1 1/2 Sticks Unsalted Butter
2 c + 2 Tbl. Unsifted, Bleached, All Purpose Flour
1/2 ts Baking Soda
1/2 ts Salt
1 c Light or Dark Brown Sugar
1/2 c Granulated Sugar
1 lg Egg + 1 Yolk
2 ts Pure Vanilla Extract
1 1/2 c Chocolate Chips

Place a rack in the middle of the oven. Preheat oven to 325 F. Temperature is critical so use an oven thermometer to verify the correct oven temperature and adjust as necessary. Melt the butter in a small saucepan and set aside to cool until it's lukewarm. In a large bowl, whisk the flour, baking soda, and salt. Do not sift. Place both sugars in a medium mixing bowl. Pour melted butter into sugar and mix until completely blended. Add egg, yolk, and vanilla extract. Mix until blended. Add flour mixture and mix until blended. Add chocolate chips. Mix just until chips are evenly distributed.
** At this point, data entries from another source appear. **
Phosphotransferase system (PTS) - Paracoccus methylovorus
KEGG pathway pmeh02060
Organism: Paracoccus methylovorus (Prokaryotes > Bacteria > Alphaproteobacteria > Paracoccus)
Class: Environmental Information Processing > Membrane transport

The phosphoenolpyruvate (PEP)-dependent phosphotransferase system (PTS) is a major mechanism used by bacteria for uptake of carbohydrates, particularly hexoses, hexitols, and disaccharides, where the source of energy is from PEP. The PTS consists of two general components, enzyme I (EI) and histidine phosphocarrier protein (HPr), and of membrane-bound sugar specific permeases (enzymes II). Each enzyme II (EII) complex consists of one or two hydrophobic integral membrane domains (domains C and D) and two hydrophilic domains (domains A and B). EII complexes may exist as distinct proteins or as a single multidomain protein. The PTS catalyzes the uptake of carbohydrates and their conversion into their respective phosphoesters during transport. There are four successive phosphoryl transfers in the PTS. Initial autophosphorylation of EI, using PEP as a substrate, is followed by transfer of the phosphoryl group from EI to HPr. EIIA catalyzes the self-phosphoryl transfer from HPr after which the phosphoryl group is transferred to histidine or cysteine residues of EIIB. The sugar is transported through the membrane-bound EIIC and is phosphorylated by the appropriate sugar-specific EIIB.

Interactions and regulation (reference wiring, genes placed by orthology):
Key: -> activation, -| inhibition, => induced expression, =| repressed expression, --- binding, -+- dissociation, ..> indirect effect, -/- lost interaction, ... state change.
JWJ88_13440 [ptsH] -> JWJ88_13435 [manXa] (phosphorylation)
JWJ88_13435 [manXa] is linked to D-Mannose 6-phosphate (relation type not given)
D-Mannose is linked to JWJ88_13435 [manXa] (relation type not given)
Nitrogen is linked to JWJ88_00920 [ptsN] (relation type not given)

Genes:
JWJ88_13440: HPr family phosphocarrier protein [K02784]
JWJ88_13435: PTS fructose transporter subunit IIA [K02793; EC 2.7.1.191]
ptsP (JWJ88_07815): phosphoenolpyruvate--protein phosphotransferase [K08484; EC 2.7.3.9]
JWJ88_00920: PTS sugar transporter subunit IIA [K02806; EC 2.7.1.-]
# Multi-process regulation > G-protein-dependent signalling > heterotrimeric G-protein complex > component gamma

Organism: Glycine max
Source: MapMan bin assignment (PLAZA 5.0)

Genes assigned to this bin (12):
AMT4.5, LOC100527128, LOC100813941, LOC100784824, DEP1, LOC100812916, Glyma.11G175119, LOC100817458, LOC100787066, LOC100779336, LOC100798914, LOC100798973

Identifier: 27.9.2.4
Parent terms: is a Multi-process regulation > G-protein-dependent signalling > heterotrimeric G-protein complex
110. glycerol-3-phosphate cytidylyltransferase, EC 2.7.7.39
   CTP + Glycerol 3-phosphate + H+ => CDPglycerol + Diphosphate  (cytosol)
   Genes: Virgibacillus_massiliensis_MGYG_HGUT_01470__.RAST.CDS.629 or Virgibacillus_massiliensis_MGYG_HGUT_01470__.RAST.CDS.643

111. glycerol-3-phosphate dehydrogenase (NADP), EC 1.1.1.94
   Glycerol 3-phosphate + NADP+ => Dihydroxyacetone phosphate + H+ + NADPH  (cytosol)
   Genes: Virgibacillus_massiliensis_MGYG_HGUT_01470__.RAST.CDS.2100

112. glycerol-3-phosphate dehydrogenase (ubiquinone-8), EC 1.1.99.5
   Glycerol 3-phosphate + Ubiquinone-8 => Dihydroxyacetone phosphate + Ubiquinol-8  (cytosol)
   Genes: Virgibacillus_massiliensis_MGYG_HGUT_01470__.RAST.CDS.1343

113. glycerol-3-phosphate dehydrogenase (menaquinone-8), EC 1.1.99.5
   Glycerol 3-phosphate + Menaquinone 8 => Dihydroxyacetone phosphate + Menaquinol 8  (cytosol)
   Genes: Virgibacillus_massiliensis_MGYG_HGUT_01470__.RAST.CDS.1343

114. glycerol-3-phosphate dehydrogenase (demethylmenaquinone-8), EC 1.1.99.5
   2-Demethylmenaquinone 8 + Glycerol 3-phosphate => 2-Demethylmenaquinol 8 + Dihydroxyacetone phosphate  (cytosol)
   Genes: Virgibacillus_massiliensis_MGYG_HGUT_01470__.RAST.CDS.1343

115. glycerol 3 phosphate dehydrogenase FAD irreversible
   FAD + Glycerol 3-phosphate => Dihydroxyacetone phosphate + FADH2  (cytosol)
   Genes: Virgibacillus_massiliensis_MGYG_HGUT_01470__.RAST.CDS.1343

116. anteisopentadecanoyl-UDP-glucosyltransferase (monoglucosyl)
   1,2-Dianteisopentadecanoyl-sn-glycerol + UDPglucose <=> H+ + Monoglucosyl-1,2 dianteisopentadecanoylglycerol + UDP  (cytosol)
   Genes: Virgibacillus_massiliensis_MGYG_HGUT_01470__.RAST.CDS.1327

117. anteisopentadecanoyl-UDP-glucosyltransferase (diglucosyl)
   Monoglucosyl-1,2 dianteisopentadecanoylglycerol + UDPglucose <=> Diglucosyl-1,2 dianteisopentadecanoylglycerol + H+ + UDP  (cytosol)
   Genes: Virgibacillus_massiliensis_MGYG_HGUT_01470__.RAST.CDS.1327

118. apolipoprotein N acyl transferase, EC 2.3.1.-
   Acetyl-CoA + H2O + 2,3,4,5-Tetrahydrodipicolinate <=> N Acetyl L 2 amino 6 oxopimelate + CoA  (cytosol)
   Genes: Virgibacillus_massiliensis_MGYG_HGUT_01470__.RAST.CDS.2596

119. diacylglycerol kinase (n-C12:0), EC 2.7.1.107
   1,2-Diacyl-sn-glycerol (didodecanoyl, n-C12:0) + ATP => ADP + H+ + 1,2-didodecanoyl-sn-glycerol 3-phosphate  (cytosol)
   Genes: Virgibacillus_massiliensis_MGYG_HGUT_01470__.RAST.CDS.1928

120. diacylglycerol kinase (n-C14:0), EC 2.7.1.107
   1,2-Diacyl-sn-glycerol (ditetradecanoyl, n-C14:0) + ATP => ADP + H+ + 1,2-ditetradecanoyl-sn-glycerol 3-phosphate  (cytosol)
   Genes: Virgibacillus_massiliensis_MGYG_HGUT_01470__.RAST.CDS.1928

121. diacylglycerol kinase (n-C14:1), EC 2.7.1.107
   1,2-Diacyl-sn-glycerol (ditetradec-7-enoyl, n-C14:1) + ATP => ADP + H+ + 1,2-ditetradec-7-enoyl-sn-glycerol 3-phosphate  (cytosol)
   Genes: Virgibacillus_massiliensis_MGYG_HGUT_01470__.RAST.CDS.1928

122. diacylglycerol kinase (n-C16:0), EC 2.7.1.107
   1,2-Diacyl-sn-glycerol (dihexadecanoyl, n-C16:0) + ATP => ADP + H+ + 1,2-dihexadecanoyl-sn-glycerol 3-phosphate  (cytosol)
   Genes: Virgibacillus_massiliensis_MGYG_HGUT_01470__.RAST.CDS.1928

123. diacylglycerol kinase (n-C16:1), EC 2.7.1.107
   1,2-Diacyl-sn-glycerol (dihexadec-9-enoyl, n-C16:1) + ATP => ADP + H+ + 1,2-dihexadec-9-enoyl-sn-glycerol 3-phosphate  (cytosol)
   Genes: Virgibacillus_massiliensis_MGYG_HGUT_01470__.RAST.CDS.1928
Organism: Avicennia marina
Source: MapMan bin assignment (PLAZA 5.0)

Genes assigned to this bin (2):
- MSTRG.432
- MSTRG.8085

MapMan bin: Protein biosynthesis > ribosome biogenesis > rRNA biosynthesis > rRNA transcription > rDNA chromatin transcription factor (NCL)
Identifier: 17.1.1.1.1
Parent terms: is a Protein biosynthesis > ribosome biogenesis > rRNA biosynthesis > rRNA transcription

Line 11 x 17 cookie sheets with parchment paper. Don't use waxed paper. It's too flammable.

Baking Instructions: Using a scant 1/4 cup of cookie dough, roll a ball in the palms of your hands. Grab the ball with the fingertips of both hands and pull the dough into two pieces resembling half moons. Rotate the halves so the two jagged/flat sides point toward the ceiling and push the two halves together. You'll now have a cookie with a jagged top surface (they look like little tree stumps). Place the cookies (about 6 per sheet) onto the cookie sheets. Put cookies in oven and bake for 15 minutes.

Start checking for doneness after about 13 minutes and every two minutes thereafter. They are done when they are turning light golden brown and the edges are starting to get dry and firm while the centers are still soft. Cool cookies completely on their cookie sheets.